# Medians and Altitudes of a Triangle

Here we will discuss about Medians and Altitudes of a Triangle

Median:

The straight line joining a vertex of a triangle to the midpoint of the opposite side is called a median. A triangle has three medians. Here XL, YM and ZN are medians.

A geometrical property of medians:

The three medians of a triangle are concurrent, i.e., they have a common point of intersection. This point is known as the centroid of the triangle. It divides each median into the ratio 2 : 1. Here, the three medians intersect at G.

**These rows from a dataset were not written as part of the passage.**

## Fatty acid biosynthesis, elongation (module M00083, complete in this genome)
Step 1: Acetyl-[acyl-carrier protein] + Malonyl-[acyl-carrier protein] => Acetoacetyl-[acp]. Acetyl-[acyl-carrier protein] + Malonyl-[acyl-carrier protein] <=> Acetoacetyl-[acp] + CO2 + Acyl-carrier protein (R04355, EC 2.3.1.179, 2.3.1.41). Catalysed by 3-oxoacyl-[acyl-carrier-protein] synthase I: Rleg2_4057; 3-oxoacyl-[acyl-carrier-protein] synthase II: Rleg2_1059, Rleg2_1755, Rleg2_2114, Rleg2_2115.
Step 2: Acetoacetyl-[acp] <=> (3R)-3-Hydroxybutanoyl-[acyl-carrier protein]. (3R)-3-Hydroxybutanoyl-[acyl-carrier protein] + NADP+ <=> Acetoacetyl-[acp] + NADPH + H+ (R04533, EC 1.1.1.100). Catalysed by 3-oxoacyl-[acyl-carrier protein] reductase: Rleg2_0719, Rleg2_0941, Rleg2_1057, Rleg2_3099, Rleg2_3641, Rleg2_4846, Rleg2_5170, Rleg2_5878, Rleg2_6280, Rleg2_6281.
Step 3: (3R)-3-Hydroxybutanoyl-[acyl-carrier protein] <=> But-2-enoyl-[acyl-carrier protein]. (3R)-3-Hydroxybutanoyl-[acyl-carrier protein] <=> But-2-enoyl-[acyl-carrier protein] + H2O (R04428, EC 4.2.1.59). Catalysed by 3-hydroxyacyl-[acyl-carrier protein] dehydratase / trans-2-decenoyl-[acyl-carrier protein] isomerase: Rleg2_4056; 3-hydroxyacyl-[acyl-carrier-protein] dehydratase: Rleg2_1592, Rleg2_2116.
Step 4: But-2-enoyl-[acyl-carrier protein] <=> Butyryl-[acp]. Butyryl-[acp] + NAD+ <=> But-2-enoyl-[acyl-carrier protein] + NADH + H+ (R04429, EC 1.3.1.9). Catalysed by enoyl-[acyl-carrier protein] reductase I: Rleg2_0591, Rleg2_4058. Alternatively: Butyryl-[acp] + NADP+ <=> But-2-enoyl-[acyl-carrier protein] + NADPH + H+ (R04430, EC 1.3.1.10). Catalysed by enoyl-[acyl-carrier protein] reductase I: Rleg2_0591, Rleg2_4058.
Step 5: Butyryl-[acp] + Malonyl-[acyl-carrier protein] => 3-Oxohexanoyl-[acp]. Butyryl-[acp] + Malonyl-[acyl-carrier protein] <=> 3-Oxohexanoyl-[acp] + CO2 + Acyl-carrier protein (R04952, EC 2.3.1.179, 2.3.1.41). Catalysed by 3-oxoacyl-[acyl-carrier-protein] synthase I: Rleg2_4057; 3-oxoacyl-[acyl-carrier-protein] synthase II: Rleg2_1059, Rleg2_1755, Rleg2_2114, Rleg2_2115.
Step 6: 3-Oxohexanoyl-[acp] <=> (3R)-3-Hydroxyhexanoyl-[acyl-carrier protein]. (3R)-3-Hydroxyhexanoyl-[acyl-carrier protein] + NADP+ <=> 3-Oxohexanoyl-[acp] + NADPH + H+ (R04953, EC 1.1.1.100). Catalysed by 3-oxoacyl-[acyl-carrier protein] reductase: Rleg2_0719, Rleg2_0941, Rleg2_1057, Rleg2_3099, Rleg2_3641, Rleg2_4846, Rleg2_5170, Rleg2_5878, Rleg2_6280, Rleg2_6281.
Step 7: (3R)-3-Hydroxyhexanoyl-[acyl-carrier protein] <=> trans-Hex-2-enoyl-[acp]. (3R)-3-Hydroxyhexanoyl-[acyl-carrier protein] <=> trans-Hex-2-enoyl-[acp] + H2O (R04954, EC 4.2.1.59). Catalysed by 3-hydroxyacyl-[acyl-carrier protein] dehydratase / trans-2-decenoyl-[acyl-carrier protein] isomerase: Rleg2_4056; 3-hydroxyacyl-[acyl-carrier-protein] dehydratase: Rleg2_1592, Rleg2_2116.
Step 8: trans-Hex-2-enoyl-[acp] <=> Hexanoyl-[acp]. Hexanoyl-[acp] + NAD+ <=> trans-Hex-2-enoyl-[acp] + NADH + H+ (R04955, EC 1.3.1.9). Catalysed by enoyl-[acyl-carrier protein] reductase I: Rleg2_0591, Rleg2_4058. Alternatively: Hexanoyl-[acp] + NADP+ <=> trans-Hex-2-enoyl-[acp] + NADPH + H+ (R04956, EC 1.3.1.10). Catalysed by enoyl-[acyl-carrier protein] reductase I: Rleg2_0591, Rleg2_4058.
Step 9: Hexanoyl-[acp] + Malonyl-[acyl-carrier protein] => 3-Oxooctanoyl-[acp]. Hexanoyl-[acp] + Malonyl-[acyl-carrier protein] <=> 3-Oxooctanoyl-[acp] + CO2 + Acyl-carrier protein (R04957, EC 2.3.1.179, 2.3.1.41). Catalysed by 3-oxoacyl-[acyl-carrier-protein] synthase I: Rleg2_4057; 3-oxoacyl-[acyl-carrier-protein] synthase II: Rleg2_1059, Rleg2_1755, Rleg2_2114, Rleg2_2115.
Step 10: 3-Oxooctanoyl-[acp] <=> (3R)-3-Hydroxyoctanoyl-[acyl-carrier protein]. (3R)-3-Hydroxyoctanoyl-[acyl-carrier protein] + NADP+ <=> 3-Oxooctanoyl-[acp] + NADPH + H+ (R04536, EC 1.1.1.100). Catalysed by 3-oxoacyl-[acyl-carrier protein] reductase: Rleg2_0719, Rleg2_0941, Rleg2_1057, Rleg2_3099, Rleg2_3641, Rleg2_4846, Rleg2_5170, Rleg2_5878, Rleg2_6280, Rleg2_6281.
Step 11: (3R)-3-Hydroxyoctanoyl-[acyl-carrier protein] <=> trans-Oct-2-enoyl-[acp]. (3R)-3-Hydroxyoctanoyl-[acyl-carrier protein] <=> trans-Oct-2-enoyl-[acp] + H2O (R04537, EC 4.2.1.59). Catalysed by 3-hydroxyacyl-[acyl-carrier protein] dehydratase / trans-2-decenoyl-[acyl-carrier protein] isomerase: Rleg2_4056; 3-hydroxyacyl-[acyl-carrier-protein] dehydratase: Rleg2_1592, Rleg2_2116.
Step 12: trans-Oct-2-enoyl-[acp] <=> Octanoyl-[acp]. Octanoyl-[acp] + NAD+ <=> trans-Oct-2-enoyl-[acp] + NADH + H+ (R04958, EC 1.3.1.9). Catalysed by enoyl-[acyl-carrier protein] reductase I: Rleg2_0591, Rleg2_4058. Alternatively: Octanoyl-[acp] + NADP+ <=> trans-Oct-2-enoyl-[acp] + NADPH + H+ (R04959, EC 1.3.1.10). Catalysed by enoyl-[acyl-carrier protein] reductase I: Rleg2_0591, Rleg2_4058.
Step 13: Octanoyl-[acp] + Malonyl-[acyl-carrier protein] => 3-Oxodecanoyl-[acp]. Octanoyl-[acp] + Malonyl-[acyl-carrier protein] <=> 3-Oxodecanoyl-[acp] + CO2 + Acyl-carrier protein (R04960, EC 2.3.1.179, 2.3.1.41). Catalysed by 3-oxoacyl-[acyl-carrier-protein] synthase I: Rleg2_4057; 3-oxoacyl-[acyl-carrier-protein] synthase II: Rleg2_1059, Rleg2_1755, Rleg2_2114, Rleg2_2115.
Step 14: 3-Oxodecanoyl-[acp] <=> (3R)-3-Hydroxydecanoyl-[acyl-carrier protein]. (3R)-3-Hydroxydecanoyl-[acyl-carrier protein] + NADP+ <=> 3-Oxodecanoyl-[acp] + NADPH (R04534, EC 1.1.1.100). Catalysed by 3-oxoacyl-[acyl-carrier protein] reductase: Rleg2_0719, Rleg2_0941, Rleg2_1057, Rleg2_3099, Rleg2_3641, Rleg2_4846, Rleg2_5170, Rleg2_5878, Rleg2_6280, Rleg2_6281.
Step 15: (3R)-3-Hydroxydecanoyl-[acyl-carrier protein] <=> trans-Dec-2-enoyl-[acp]. (3R)-3-Hydroxydecanoyl-[acyl-carrier protein] <=> trans-Dec-2-enoyl-[acp] + H2O (R04535, EC 4.2.1.59). Catalysed by 3-hydroxyacyl-[acyl-carrier protein] dehydratase / trans-2-decenoyl-[acyl-carrier protein] isomerase: Rleg2_4056; 3-hydroxyacyl-[acyl-carrier-protein] dehydratase: Rleg2_1592, Rleg2_2116.
Step 16: trans-Dec-2-enoyl-[acp] <=> Decanoyl-[acp]. Decanoyl-[acp] + NAD+ <=> trans-Dec-2-enoyl-[acp] + NADH + H+ (R04961, EC 1.3.1.9). Catalysed by enoyl-[acyl-carrier protein] reductase I: Rleg2_0591, Rleg2_4058. Alternatively: Decanoyl-[acp] + NADP+ <=> trans-Dec-2-enoyl-[acp] + NADPH + H+ (R04962, EC 1.3.1.10). Catalysed by enoyl-[acyl-carrier protein] reductase I: Rleg2_0591, Rleg2_4058.
Step 17: Decanoyl-[acp] + Malonyl-[acyl-carrier protein] => 3-Oxododecanoyl-[acp]. Decanoyl-[acp] + Malonyl-[acyl-carrier protein] <=> 3-Oxododecanoyl-[acp] + CO2 + Acyl-carrier protein (R04963, EC 2.3.1.179, 2.3.1.41). Catalysed by 3-oxoacyl-[acyl-carrier-protein] synthase I: Rleg2_4057; 3-oxoacyl-[acyl-carrier-protein] synthase II: Rleg2_1059, Rleg2_1755, Rleg2_2114, Rleg2_2115.
Step 18: 3-Oxododecanoyl-[acp] <=> (3R)-3-Hydroxydodecanoyl-[acyl-carrier protein]. (3R)-3-Hydroxydodecanoyl-[acyl-carrier protein] + NADP+ <=> 3-Oxododecanoyl-[acp] + NADPH + H+ (R04964, EC 1.1.1.100). Catalysed by 3-oxoacyl-[acyl-carrier protein] reductase: Rleg2_0719, Rleg2_0941, Rleg2_1057, Rleg2_3099, Rleg2_3641, Rleg2_4846, Rleg2_5170, Rleg2_5878, Rleg2_6280, Rleg2_6281.
Step 19: (3R)-3-Hydroxydodecanoyl-[acyl-carrier protein] <=> trans-Dodec-2-enoyl-[acp]. (3R)-3-Hydroxydodecanoyl-[acyl-carrier protein] <=> trans-Dodec-2-enoyl-[acp] + H2O (R04965, EC 4.2.1.59). Catalysed by 3-hydroxyacyl-[acyl-carrier protein] dehydratase / trans-2-decenoyl-[acyl-carrier protein] isomerase: Rleg2_4056; 3-hydroxyacyl-[acyl-carrier-protein] dehydratase: Rleg2_1592, Rleg2_2116.
Step 20: trans-Dodec-2-enoyl-[acp] <=> Dodecanoyl-[acyl-carrier protein]. Dodecanoyl-[acyl-carrier protein] + NAD+ <=> trans-Dodec-2-enoyl-[acp] + NADH + H+ (R04724, EC 1.3.1.9). Catalysed by enoyl-[acyl-carrier protein] reductase I: Rleg2_0591, Rleg2_4058. Alternatively: Dodecanoyl-[acyl-carrier protein] + NADP+ <=> trans-Dodec-2-enoyl-[acp] + NADPH + H+ (R04725, EC 1.3.1.10). Catalysed by enoyl-[acyl-carrier protein] reductase I: Rleg2_0591, Rleg2_4058.
Step 21: Dodecanoyl-[acyl-carrier protein] + Malonyl-[acyl-carrier protein] => 3-Oxotetradecanoyl-[acp]. Dodecanoyl-[acyl-carrier protein] + Malonyl-[acyl-carrier protein] <=> 3-Oxotetradecanoyl-[acp] + CO2 + Acyl-carrier protein (R04726, EC 2.3.1.179, 2.3.1.41). Catalysed by 3-oxoacyl-[acyl-carrier-protein] synthase I: Rleg2_4057; 3-oxoacyl-[acyl-carrier-protein] synthase II: Rleg2_1059, Rleg2_1755, Rleg2_2114, Rleg2_2115.
Step 22: 3-Oxotetradecanoyl-[acp] <=> (3R)-3-Hydroxytetradecanoyl-[acyl-carrier protein]. (3R)-3-Hydroxytetradecanoyl-[acyl-carrier protein] + NADP+ <=> 3-Oxotetradecanoyl-[acp] + NADPH + H+ (R04566, EC 1.1.1.100). Catalysed by 3-oxoacyl-[acyl-carrier protein] reductase: Rleg2_0719, Rleg2_0941, Rleg2_1057, Rleg2_3099, Rleg2_3641, Rleg2_4846, Rleg2_5170, Rleg2_5878, Rleg2_6280, Rleg2_6281.
Step 23: (3R)-3-Hydroxytetradecanoyl-[acyl-carrier protein] <=> trans-Tetradec-2-enoyl-[acp]. (3R)-3-Hydroxytetradecanoyl-[acyl-carrier protein] <=> trans-Tetradec-2-enoyl-[acp] + H2O (R04568, EC 4.2.1.59). Catalysed by 3-hydroxyacyl-[acyl-carrier protein] dehydratase / trans-2-decenoyl-[acyl-carrier protein] isomerase: Rleg2_4056; 3-hydroxyacyl-[acyl-carrier-protein] dehydratase: Rleg2_1592, Rleg2_2116.
Step 24: trans-Tetradec-2-enoyl-[acp] <=> Tetradecanoyl-[acp]. Tetradecanoyl-[acp] + NAD+ <=> trans-Tetradec-2-enoyl-[acp] + NADH + H+ (R04966, EC 1.3.1.9). Catalysed by enoyl-[acyl-carrier protein] reductase I: Rleg2_0591, Rleg2_4058. Alternatively: Tetradecanoyl-[acp] + NADP+ <=> trans-Tetradec-2-enoyl-[acp] + NADPH + H+ (R04967, EC 1.3.1.10). Catalysed by enoyl-[acyl-carrier protein] reductase I: Rleg2_0591, Rleg2_4058.
Step 25: Tetradecanoyl-[acp] + Malonyl-[acyl-carrier protein] => 3-Oxohexadecanoyl-[acp]. Tetradecanoyl-[acp] + Malonyl-[acyl-carrier protein] <=> 3-Oxohexadecanoyl-[acp] + CO2 + Acyl-carrier protein (R04968, EC 2.3.1.179, 2.3.1.41). Catalysed by 3-oxoacyl-[acyl-carrier-protein] synthase I: Rleg2_4057; 3-oxoacyl-[acyl-carrier-protein] synthase II: Rleg2_1059, Rleg2_1755, Rleg2_2114, Rleg2_2115.
Step 26: 3-Oxohexadecanoyl-[acp] <=> (3R)-3-Hydroxypalmitoyl-[acyl-carrier protein]. (3R)-3-Hydroxypalmitoyl-[acyl-carrier protein] + NADP+ <=> 3-Oxohexadecanoyl-[acp] + NADPH + H+ (R04543, EC 1.1.1.100). Catalysed by 3-oxoacyl-[acyl-carrier protein] reductase: Rleg2_0719, Rleg2_0941, Rleg2_1057, Rleg2_3099, Rleg2_3641, Rleg2_4846, Rleg2_5170, Rleg2_5878, Rleg2_6280, Rleg2_6281.
Step 27: (3R)-3-Hydroxypalmitoyl-[acyl-carrier protein] <=> trans-Hexadec-2-enoyl-[acp]. (3R)-3-Hydroxypalmitoyl-[acyl-carrier protein] <=> trans-Hexadec-2-enoyl-[acp] + H2O (R04544, EC 4.2.1.59). Catalysed by 3-hydroxyacyl-[acyl-carrier protein] dehydratase / trans-2-decenoyl-[acyl-carrier protein] isomerase: Rleg2_4056; 3-hydroxyacyl-[acyl-carrier-protein] dehydratase: Rleg2_1592, Rleg2_2116.
Step 28: trans-Hexadec-2-enoyl-[acp] <=> Hexadecanoyl-[acp]. Hexadecanoyl-[acp] + NAD+ <=> trans-Hexadec-2-enoyl-[acp] + NADH + H+ (R04969, EC 1.3.1.9). Catalysed by enoyl-[acyl-carrier protein] reductase I: Rleg2_0591, Rleg2_4058. Alternatively: Hexadecanoyl-[acp] + NADP+ <=> trans-Hexadec-2-enoyl-[acp] + NADPH + H+ (R04970, EC 1.3.1.10). Catalysed by enoyl-[acyl-carrier protein] reductase I: Rleg2_0591, Rleg2_4058.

Thus, G is the centroid of the triangle.

Also, XG : GL = 2 : 1

YG : GM= 2 : 1

and    ZG : GN = 2 : 1

Altitude:

An altitude of a triangle, with respect to (or corresponding to) a side, is the perpendicular line segment drawn to the side from the opposite vertex. XL is the altitude with respect to the side YZ.

If ∆XYZ is a right-angled triangle, right angled at Y, XY is the altitude with respect to YZand YZ is the altitude with respect to XY.

If ∆XYZ is an obtuse-angled triangle in which ∠XYZ is the obtuse angle, the altitude with respect to YZ is the line segment XM drawn perpendicular to ZY produced.